Emilio Frazzoli, Professor am Massachusetts Institute of Technology, hat diesen Blick in die Zukunft gewagt. In Singapur testete der Wissenschaftler mit selbst entwickelten Elektrofahrzeugen, die wie Golf-Trolleys aussehen, ein Carsharingmodell, bei dem die Autos automatisch fahren. Leiten ließ sich Frazzoli dabei von einer Absurdität des Individualverkehrs: „Wir geben sehr viel Geld für ein Produkt aus, das wir die meiste Zeit gar nicht benutzen.“ Nur maximal zwei Stunden wird ein Auto im Schnitt pro Tag bewegt, rund 22 Stunden steht es in der Tiefgarage oder am Straßenrand. Doch selbst wenn Autos im Carsharing geteilt werden, stehen sie nicht immer dort, wo sie gebraucht werden. Ein logistisch-technisches Problem: Wie viele Autos braucht man, wie bewegt man sie unfallfrei ohne Fahrer und wie viele Nutzer sind nötig, um das Modell wirtschaftlich zu machen?

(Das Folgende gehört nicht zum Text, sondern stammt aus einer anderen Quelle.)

# CA-23-BW20_10uM

Organism: Homo sapiens
Source: Harmonizome dataset NIBR DRUG-seq U2OS MoA Box Gene Expression Profiles
Set type: drug perturbation
Association: gene-drug perturbation associations by differential expression of gene following drug perturbation
Measurement: gene expression by RNA-seq

Dose=10uM, {1-[(5-Chloro-2,4-dimethoxy-phenylcarbamoyl)-methyl]-2,4-dioxo-1,4-dihydro-2H-quinazolin-3-yl}-acetic acid, S1PR2 antagonist targeting S1PR2 (Novartis, 24896589)

Increased expression (11):
- RPS28 (ribosomal protein S28)
- RHOG (ras homolog family member G)
- HSPB1 (heat shock protein family B (small) member 1)
- RPS11 (ribosomal protein S11)
- LMNA (lamin A/C)
- SNU13 (small nuclear ribonucleoprotein 13)
- DPM3 (dolichyl-phosphate mannosyltransferase subunit 3, regulatory)
- TIMM8B (translocase of inner mitochondrial membrane 8 homolog B)
- RPS5 (ribosomal protein S5)
- PHPT1 (phosphohistidine phosphatase 1)
- CDC20 (cell division cycle 20)

Decreased expression (20):
- PABPC1L (poly(A) binding protein cytoplasmic 1 like)
- SUMO2 (small ubiquitin like modifier 2)
- HIF1A (hypoxia inducible factor 1 subunit alpha)
- LSM1 (LSM1 homolog, mRNA degradation associated)
- MAP2K1 (mitogen-activated protein kinase kinase 1)
- NIT1 (nitrilase 1)
- ISCU (iron-sulfur cluster assembly enzyme)
- CDK13 (cyclin dependent kinase 13)
- LEMD2 (LEM domain nuclear envelope protein 2)
- SYNJ2BP (synaptojanin 2 binding protein)
- EIF4G2 (eukaryotic translation initiation factor 4 gamma 2)
- LARP4 (La ribonucleoprotein 4)
- SLC25A25 (solute carrier family 25 member 25)
- DHX16 (DEAH-box helicase 16)
- CACYBP (calcyclin binding protein)
- TFG (trafficking from ER to golgi regulator)
- NDUFS1 (NADH:ubiquinone oxidoreductase core subunit S1)
- HLA-B (major histocompatibility complex, class I, B)
- KDELR2 (KDEL endoplasmic reticulum protein retention receptor 2)
- UTP23 (UTP23 small subunit processome component)

Link: https://pubchem.ncbi.nlm.nih.gov/compound/24896589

Dass die Elektromobilität nicht tot ist, sondern tausende Ingenieure, Marketingfachleute und Controller in der Automobilindustrie (und nicht nur dort) elektrisiert, zeigte der technische Kongress des Verbands der deutschen Autoindustrie (VDA), der in dieser Woche in München stattfand. Dabei wurde auf dem wichtigsten Technologie-Symposium der Branche in Europa deutlich, dass zwei Megatrends der Industrie zusammenlaufen: die Suche nach Alternativen zum Verbrennungsmotor und die elektronische Aufrüstung des Autos. Die Ziele sind definiert: weniger Schadstoffe, mehr Sicherheit. Am Ende steht das emissionsfreie, unfallfreie Fahren. Doch in beiden Fällen hat die Branche die immensen Kosten und die komplizierte Technik noch nicht im Griff.

„Es ist definitiv nicht richtig, dass wir uns von der Elektromobilität verabschiedet haben“, versicherte Audi-Technikvorstand Wolfgang Dürheimer. Die VW- Tochter hatte unlängst einige Elektroprojekte (A2 e-tron, R8 e-tron) eingestellt und die verbreiteten Zweifel an den Marktchancen der E-Autos befeuert. „Mangels Kundenakzeptanz und aus wirtschaftlichen Erwägungen“ sei man zu der Erkenntnis gelangt, dass statt reiner E-Autos zunächst Plug-in-Hybride (an jeder Steckdose aufladbare E-Autos, die noch einen kleinen Verbrennungsmotor an Bord haben) als Brücke zum vollelektrischen Fahren ideal seien. Eine Schlussfolgerung, der sich auch die Wettbewerber angeschlossen haben. BMW wird sein E-Modell i3, das Ende des Jahres auf den Markt kommt, in einer Version mit einem zusätzlichen Verbrennungsmotor („Range Extender“) anbieten.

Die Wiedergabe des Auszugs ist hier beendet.